Li Xinyu, Au Lisa W C, Hao Huifen, Li Yingying, Gao Xiuju, Yan Junqiang, Tong Raymond K Y, Lou Wutao
Imaging Centre, The First Affiliated Hospital, and College of Clinical Medicine of Henan University of Science and Technology, Luoyang, China.
Department of Medicine and Therapeutics, The Chinese University of Hong Kong, Prince of Wales Hospital, Hong Kong SAR, China.
Hum Brain Mapp. 2025 Aug 1;46(11):e70289. doi: 10.1002/hbm.70289.
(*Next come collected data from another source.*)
Organism: Homo sapiens
Type: enzyme
EC: 3.1.3.16, 3.1.3.48
Location: Nucleus; Cytoplasm
General function: Involved in phosphatase activity
Specific function: Protein phosphatase involved in the inactivation of MAP kinases. Has a specificity for the MAPK11/MAPK12/MAPK13/MAPK14 subfamily.
Domains: Rhodanese (PF00581), DSPc (PF00782)

Reactions
Protein tyrosine phosphate + Water = protein tyrosine + Phosphate (experimental data)
A phosphoprotein + Water = a protein + Phosphate (experimental data)

Associated metabolites
Phosphate; Calcium; Water

Pathways
MAPK signaling pathway (map04010)

Gene Ontology
Biological process: response to lipopolysaccharide; peptidyl-tyrosine dephosphorylation; JNK cascade; negative regulation of JNK cascade; negative regulation of JUN kinase activity; negative regulation of respiratory burst involved in inflammatory response; regulation of adaptive immune response
Cellular component: nucleus; Golgi apparatus
Function: phosphoric ester hydrolase activity; phosphatase activity; hydrolase activity; phosphoprotein phosphatase activity; protein tyrosine phosphatase activity; catalytic activity; map kinase tyrosine/serine/threonine phosphatase activity; protein tyrosine/serine/threonine phosphatase activity; hydrolase activity, acting on ester bonds
Molecular function: MAP kinase tyrosine/serine/threonine phosphatase activity; protein tyrosine phosphatase activity
Process: phosphorus metabolic process; metabolic process; cellular metabolic process; protein amino acid dephosphorylation; dephosphorylation; phosphate metabolic process

References
PMID 14702039, PMID 15489334, PMID 16710414, PMID 16565220, PMID 10391943, PMID 10597297

Protein: Dual specificity protein phosphatase 10 (gene DUSP10, UniProt Q9Y6W6, HMDBP08903, locus 1q41); also called MAP kinase phosphatase 5, MKP-5, Mitogen-activated protein kinase phosphatase 5
  unnamed reaction, rxn43599; dG'0 0.2 +/- 0.5 kcal/mol (eQuilibrator); MetaCyc RXN-18185; Rhea 50660, 50661, 50662, 50663
O2 + GSH + Reduced flavin + CPD-19472 <=> 2 H2O + H+ + Flavin + CPD-19474
  unnamed reaction, rxn43602; MetaCyc RXN-18171
UDPglucuronate + 3,8-dihydroxy-urolithin => UDP + H+ + urolithin A 8-O-glucuronide
  unnamed reaction, rxn43603; dG'0 -17.3 +/- 0.5 kcal/mol (eQuilibrator); MetaCyc RXN-19228
H2O + 2-amino-4-[(1-carboxy-2-{[cyano(1H-indol-3-yl)methyl]sulfanyl}ethyl)carbamoyl]butanoic acid <=> Glycine + 2-amino-3-{[cyano(1H-indol-3-yl)methyl]sulfanyl}propanoic acid
  unnamed reaction, rxn43604; dG'0 -2.4 +/- 0.6 kcal/mol (eQuilibrator); MetaCyc RXN-11665
acetyl-andilesin A => Acetate + H+ + andilesin B
  unnamed reaction, rxn43605; MetaCyc RXN-16091
O2 + L-Phenylalanine + FORMYL-THF-GLU-N <=> L-Tyrosine + CPD-14931
  unnamed reaction, rxn43606; MetaCyc RXN-13907
H2O + Dopaxanthin => O2 + L-Ascorbate + H+ + Portulacaxanthin II
  unnamed reaction, rxn43607; MetaCyc RXN-8488; not balanced as written (MI:C:-6/H:-6/O:-6)
Corynantheal + Acceptor <=> Cinchoninone + Donor-H2
  unnamed reaction, rxn43608; MetaCyc RXN-9218; not balanced as written (CPDFORMERROR)
NADPH + H+ + Glycolaldehyde <=> NADP + 1,2-Ethanediol
  unnamed reaction, rxn43611; dG'0 -7.7 +/- 0.5 kcal/mol (eQuilibrator); MetaCyc RXN-14023
H2O + Exoaminopeptidase-Substrates <=> H+ + Amino-Acids-20 + Peptides-holder
  unnamed reaction, rxn43614; MetaCyc RXN0-5051
NADPH + O2 + (1R,4S)-1-Hydroxy-2-oxolimonene => H2O + NADP + (3S)-3-Isopropenyl-6-oxoheptanoate
  unnamed reaction, rxn43615; MetaCyc RXN-15254; Rhea 55008, 55009, 55010, 55011
(3R)-hydroxy-undecanoyl-CoA <=> H2O + (3E)-undec-2-enoyl-CoA
  unnamed reaction, rxn43616; dG'0 0.6 +/- 0.4 kcal/mol (eQuilibrator); MetaCyc RXN-14778
O2 + 2 H+ + 2 FERROCYTOCHROME-B5 + Oleoyl-groups <=> 2 H2O + 2 FERRICYTOCHROME-B5 + Linoleoyl-groups
  unnamed reaction, rxn43617; MetaCyc RXN-9669
O2 + 2,4-Dibromophenol + 2 Reduced-ferredoxins + 3,5-dibromobenzene-1,2-diol <=> 2 H2O + 2 Oxidized-ferredoxins + 2,6'OH-BDE80
  unnamed reaction, rxn43618; MetaCyc RXN-19120
O2 + Caryophyllin + Reduced flavin <=> H2O + H+ + Flavin + 3beta,16beta-dihydroxyolean-12-en-28-oic acid
  unnamed reaction, rxn43620; MetaCyc RXN-18883
Hydroperoxy-icosatetraenoates <=> Hydroxy-epoxy-icosatrienoates
  unnamed reaction, rxn43622; MetaCyc RXN-14947; not balanced as written (CPDFORMERROR)
O2 + H+ + 4-hydroxytetracenomycin A2 => H2O + tetracenomycin A2 epoxyquinone
  unnamed reaction, rxn43623; MetaCyc RXN-18105
3R-hydroxy-(11Z)-eicos-11-enoyl-CoA <=> H2O + (2E,11Z)-icosa-2,11-dienoyl-CoA
  unnamed reaction, rxn43625; dG'0 0.6 +/- 0.4 kcal/mol (eQuilibrator); MetaCyc RXN-14485; Rhea 39247, 39248, 39249, 39250
CoA + triketide pyrone => 3,5-dioxodecanoyl-CoA
  unnamed reaction, rxn43626; MetaCyc RXN-13664
NADH + H+ + D-Ribulose5-phosphate => H2O + NAD + 1-deoxy-D-xylulose5-phosphate
  unnamed reaction, rxn43627; dG'0 -16.0 +/- 0.4 kcal/mol (eQuilibrator); MetaCyc RXN0-7141
NADP + L-Cysteine-Desulfurases + Long-Chain-Aldehydes <=> NADPH + H+ + LuxE-long-chain-fatty-acyl-L-cysteine
  unnamed reaction, rxn43628; MetaCyc RXN-17107
NADPH + O2 + H+ + lyngbyatoxin A => H2O + NADP + lyngbyatoxin C
  unnamed reaction, rxn43631; MetaCyc RXN-17006
H2O + Acceptor + quinolin-7-ol <=> Donor-H2 + 7-hydroxyquinolin-2(1H)-one
  unnamed reaction, rxn43632; MetaCyc RXN-14153; not balanced as written (CPDFORMERROR)
O2 + Quercetin + Reduced flavin <=> H2O + 3 H+ + Quercetagetin + Flavin
  flavonol 6-monooxygenase, rxn43633; MetaCyc RXN-13898
S-Adenosyl-L-methionine + Kaempferide <=> S-Adenosyl-homocysteine + H+ + 3,4'-dimethylkaempferol
  unnamed reaction, rxn43635; MetaCyc RXN-13937
NADPH + O2 + H+ + N-methyl-N-[(2S)-1-phenylpropan-2-yl]hydroxylamine => 2 H2O + NADP + (Z)-methyl(oxido)(1-phenylpropan-2-ylidene)azanium
  unnamed reaction, rxn43636; MetaCyc RXN-19394
H2O + NAD + Tubulin-acetyl-L-lysine <=> Nicotinamide + BCCP-monomers + O-Acetyl-ADP-ribose
  unnamed reaction, rxn43637; MetaCyc RXN-15025, RXN66-675
2 H2O + DNA-deoxycytidine-thymidine-dimer <=> 2 DNA-containing-a-Apyrimidinic-Sites + 5-amino-4a-methyl-1,2,3,4,4a,4b,7,8,8a,8b-decahydro-1,3,6,8-tetraazabiphenylene-2,4,7-trione
  unnamed reaction, rxn43638; MetaCyc RXN-19027
NADP + O2 + 2-Oxoglutarate + Gibberellin A36 => NADPH + 2 CO2 + Succinate + Gibberellin A4
  unnamed reaction, rxn43642; MetaCyc RXN-7591
Caption: Schematic pathway of the role of the P2X7 receptor (P2X7R) in cell damage signaling. In response to a severe damage or an insult signal, the cell releases a huge amount of adenosine triphosphate (ATP) by different mechanisms (from ATP dense granules, ATP channels, …) and the extracellular concentration of ATP reached could be enough to activate the P2X7R, facilitating a flux of large ions and the activation of the inflammasome. The P2X7R/inflammasome complex induces the synthesis of IL-1β and IL-18, also regulated by NF-κB. This hypothesis agrees with the role of the P2X7R in processes such as inflammation, apoptosis, and necrosis.
Paper: Structural and Functional Basis for Understanding the Biological Significance of P2X7 Receptor. María Ángeles Martínez-Cuesta, et al. Int J Mol Sci. 2020 Nov;21(22):8454. PMC7696479, F4
Pathway figure: Schematic pathway of the role of the P2X7 receptor (P2X7R) in cell damage signaling
EC 1.1.1.239: 3alpha(17beta)-hydroxysteroid dehydrogenase (NAD+) (BRENDA) (part 4 of 5)

Specific activity:
- 0.046 micromol min/g liver, microsomes, substrate 5alpha-dihydrotestosterone, coenzyme NADP+; Rattus norvegicus [Ghraf 1973]
- 0.086 micromol min/g liver, microsomes, substrate testosterone, coenzyme NADP+; Rattus norvegicus [Ghraf 1973]
- 0.144 micromol min/g liver, microsomes, substrate 5beta-dihydrotestosterone, coenzyme NADP+; Rattus norvegicus [Ghraf 1973]
- 0.1556 micromol min/g liver, microsomes, substrate 5alpha-dihydrotestosterone, coenzyme NAD+; Rattus norvegicus [Ghraf 1973]
- 0.186 micromol min/g liver, microsomes, substrate testosterone, coenzyme NAD+; Rattus norvegicus [Ghraf 1973]
- 0.388 micromol min/g liver, microsomes, substrate 5beta-dihydrotestosterone, coenzyme NAD+; Rattus norvegicus [Ghraf 1973]
- 0.000176 µmol/min/mg (enzyme activity in hepatic cytosol); Notamacropus eugenii [Stupans 2000]
- 0.00035 µmol/min/mg (enzyme activity in hepatic cytosol); Phascolarctos cinereus [Stupans 2000]
- 0.00044 µmol/min/mg (enzyme activity in hepatic cytosol); Homo sapiens [Stupans 2000]
- 0.0007 µmol/min/mg (enzyme activity in hepatic microsomes); Notamacropus eugenii [Stupans 2000]
- 0.00168 µmol/min/mg (enzyme activity in hepatic microsomes); Homo sapiens [Stupans 2000]
- 0.00283 µmol/min/mg (enzyme activity in hepatic microsomes); Phascolarctos cinereus [Stupans 2000]
- 0.01794 µmol/min/mg (enzyme activity in hepatic microsomes); Rattus norvegicus [Stupans 2000]
- 22.3 µmol/min/mg (microsomal activitiy); Cavia porcellus [Villee 1960]
- 335 µmol/min/mg; Alcaligenes sp. [Payne 1985]
- 4.2 µmol/min/mg; Mesocricetus auratus [Ohmura 1990]
- 84.6 µmol/min/mg; Ilyonectria destructans [Itagaki 1988]

Function:
- Homology structure modeling of AKR1C28 on the basis of sequence alignment and crystal structure analysis of the AKR1C5 ternary complex, PDB ID 1Q13, overview; Oryctolagus cuniculus [Endo 2013]
- Tyr118 and Phe310 play key roles in ligand binding. Homology structure modeling of AKR1C27 on the basis of sequence alignment and crystal structure analysis of the AKR1C5 ternary complex, PDB ID 1Q13, overview; Oryctolagus cuniculus [Endo 2013]
- structure analysis by homology modelling, overview; Oryctolagus cuniculus [Endo 2013]
- the structure of the AKR1C3-NADP+ complex is solved by molecular replacement, overview; Homo sapiens [Liedtke 2013]
- evolution (enzyme AKR1C34 is a member of the aldoketo reductase (AKR) 1C subfamily in the AKR superfamily); Mesocricetus auratus [Endo 2015]
- evolution (the enzyme is a member of the aldo-keto reductase (AKR) superfamily that metabolizes endogenous substrates, such as carbohydrates, prostaglandins and steroids, and xenobiotics in a NAD(P)(H)-dependent manner); Homo sapiens [Matsunaga 2014]
- evolution (the enzyme is a member of the aldoketo reductase (AKR) 1C subfamily in the AKR superfamily); Oryctolagus cuniculus [Endo 2013]
- malfunction (mutation of Tyr118 and Phe310 in AKR1C27 to the corresponding residues (Phe and Ile, respectively) in AKR1C28 produces an enzyme that is similar to AKR1C28); Oryctolagus cuniculus [Endo 2013]
- physiological function (AKR1C3 catalyzes the conversion of the weak androgen precursors 4-androstene-3,17-dione and 5alpha-androstane-3,17-dione to the potent androgens testosterone and 5alpha-dihydrotestosterone (DHT), respectively, and is one of the most highly upregulated genes in castrate-resistant prostate cancer, CRPC); Homo sapiens [Liedtke 2013]
- physiological function (aldo-keto reductase 1C3 (AKR1C3), also known as type 5 17beta-hydroxysteroid dehydrogenase, is a downstream steroidogenic enzyme and converts androgen precursors to the potent androgen receptor ligands testosterone and 5alpha-dihydrotestosterone. AKR1C3 is involved in the development of castration resistant prostate cancer (CRPC)); Homo sapiens [Zang 2015]
- physiological function (crucial role of AKR1C3 in the acquisition of daunorubicin resistance of leukemic cells by metabolizing both daunorubicin and cytotoxic aldehydes derived from ROS-linked lipid peroxidation. Daunorubicin, at its sublethal doses, induces the expression of AKR1C1, EC 1.1.1.149, and AKR1C3, both of which reduce the daunorubicin sensitivity of the cells, AKR1C3 is more inducible than AKR1C1 by the daunorubicin treatment); Homo sapiens [Matsunaga 2014]
- physiological function (enzyme AKR1C34 oxidizes various xenobiotic alicyclic alcohols using NAD+); Mesocricetus auratus [Endo 2015]
- physiological function (key enzyme involved in the degradation of steroid compounds); Comamonas testosteroni [Ji 2021]
- physiological function exposure of HCT-15 cells to cisplatin results in aquisition of cisplatin resistance and concomitant induction of isoform AKR1C3 and aldo-keto reductase AKR1C1 expression. The resistance lowers the sensitivity toward cellular damages evoked by oxidative stress-derived aldehydes, 4-hydroxy-2-nonenal and 4-oxo-2-nonenal that are detoxified by AKR1C1 and AKR1C3. Overexpression of AKR1C1 or AKR1C3 in the parental HCT15 cells mitigates the cytotoxicity of the aldehydes and cisplatin. Knockdown of both AKR1C1 and AKR1C3 in the resistant cells or treatment of the cells with specific inhibitors of the aldo-keto reductases increases the sensitivity to ciplatin toxicity; Homo sapiens [Matsunaga 2013]
- physiological function in LNCaP and LNCaP-AKR1C3 cells overexpressing isoform AKR1C3, metabolism proceeds via 5alpha-reduction to form 5alpha-androstane-3,17-dione and then (epi)androsterone-3-glucuronide. LNCaP-AKR1C3 cells make significantly higher amounts of testosterone-17beta-glucuronide. When 5alpha-reductase is inhibited by finasteride, the production of testosterone-17beta-glucuronide is further elevated in LNCaP-AKR1C3 cells. When AKR1C3 activity is inhibited with indomethacin the production of testosterone-17beta-glucuronide is significantly decreased. 4-Androstene-3,17-dione treatment stimulates cell proliferation in both cell lines. LNCaP-AKR1C3 cells are resistant to the growth inhibitory properties of finasteride, consistent with the diversion of 4-androstene-3,17-dione metabolism from 5alpha-reduced androgens to increased formation of testosterone; Homo sapiens [Byrns 2012]

Expression:
- AKR1C3 expression occurs in a Tanner stage dependent-fashion; Homo sapiens [Ashley 2010]
- down-regulated (LuxR is a negative regulator in the expression of the 3,17beta-HSD gene); Comamonas testosteroni [Ji 2021]
- exposure of HCT-15 cells to cisplatin results in aquisition of cisplatin resistance and concomitant induction of isoform AKR1C3 and aldo-keto reductase AKR1C1 expression (up-regulated); Homo sapiens [Matsunaga 2013]
- the expression of isoform AKR1C3 is reduced in both hyperplastic and carcinomatous endometrial epithelium (down-regulated); Homo sapiens [Zakharov 2010]
- up-regulated (marked upregulation of AKR1C3 is found in a subset including hepatocellular, bladder, renal, gastric, and non-small cell lung carcinoma); Homo sapiens [Guise 2010]
- up-regulated (the enzyme expression is upregulated by daunorubicin treament); Homo sapiens [Matsunaga 2014]

Localisation:
- cytoplasm; Homo sapiens, Rattus norvegicus [Azzarello 2008]
- cytosol; Mesocricetus auratus [Endo 2015]
- microsome; Homo sapiens, Rattus norvegicus, Phascolarctos cinereus, Notamacropus eugenii, Cavia porcellus [Krazeisen 2001, Stupans 2000, Carre 1993, Blomquist 1977]
- nucleus; Homo sapiens, Rattus norvegicus [Azzarello 2008]
Pathway figure: Raptor in lymphocytes differentiation and function
Paper: The role of Raptor in lymphocytes differentiation and function. Jianing Tang, et al. Front Immunol. 2023;14:1146628. PMC10239924, F1
Candidate Homo sapiens genes, from OCR of the figure and alias matching: MLST8, CAMKK2, MTOR, TSC2, TSC1, RHEB, DEPTOR, PDK1, FOXO1, FOXO3

Caption: (A) mTORC1 is composed of mTOR, Raptor, mLST8, PRAS40 and DEPTOR. mTOR is the core component of mTORC1. Raptor and mLST8 are the two other main components and PRAS40 DEPTOR are two inhibitory subunits of mTORC1. (B) In T cell, mTORC1 is sensitive to three kinds of signals including immune signals, nutrients and environmental cues and mTORC1 can promote translation initiation and protein synthesis by directly phosphorylating ribosomal protein S6 kinases (S6Ks) and eIF4E-binding proteins (4E-BPs). Raptor-mTORC1 signaling pathway play crucial roles in cell signaling, metabolism and autophagy.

Menstrual-related migraine (MRM) is a neurovascular disorder associated with decreased sex hormone levels. The menstrual cycle influences both cerebrovascular function and functional brain connectivity, with accumulating evidence linking migraine to altered connectivity, particularly in the insula. However, the neuropathological mechanisms underlying MRM during the menstrual cycle remain poorly understood. In this longitudinal study, 36 MRM patients and 29 healthy controls were recruited. Sex hormone levels and resting-state functional magnetic resonance imaging (fMRI) were collected during both the late-follicular phase (LFP) and the perimenstrual phase (PMP). Neurovascular function was assessed using voxel-wise hemodynamic response function (HRF) parameters. The subregions of insula-to-whole-brain phase synchronization were estimated using the HRF variations corrected phase information. Our results showed that hormone level decreases from the LFP to the PMP modulated HRF response heights. Changes in the HRF width were reversed between MRM patients and controls, with hormone fluctuations particularly affecting the superior temporal gyrus in the MRM group. Additionally, MRM patients exhibited increased insular phase synchronization in the LFP and reduced synchronization in the PMP. These findings suggest that menstrual cycle-related hormone fluctuations contribute to dysregulated neurovascular coupling in MRM. The reduced insular phase synchronization in the PMP may not be directly driven by these hormone changes.
月经相关性偏头痛(MRM)是一种与性激素水平降低相关的神经血管疾病。月经周期会影响脑血管功能和大脑功能连接,越来越多的证据表明偏头痛与连接性改变有关,尤其是在脑岛。然而,月经周期中MRM潜在的神经病理机制仍知之甚少。在这项纵向研究中,招募了36名MRM患者和29名健康对照。在卵泡晚期(LFP)和围经期(PMP)期间收集性激素水平和静息态功能磁共振成像(fMRI)数据。使用体素级血流动力学反应函数(HRF)参数评估神经血管功能。利用校正了HRF变化的相位信息估计脑岛与全脑的相位同步子区域。我们的结果表明,从LFP到PMP激素水平的降低调节了HRF反应高度。MRM患者和对照组之间HRF宽度的变化相反,激素波动对MRM组颞上回的影响尤为明显。此外,MRM患者在LFP时脑岛相位同步增加,而在PMP时同步性降低。这些发现表明,月经周期相关的激素波动导致了MRM中神经血管耦合失调。PMP时脑岛相位同步性降低可能并非直接由这些激素变化驱动。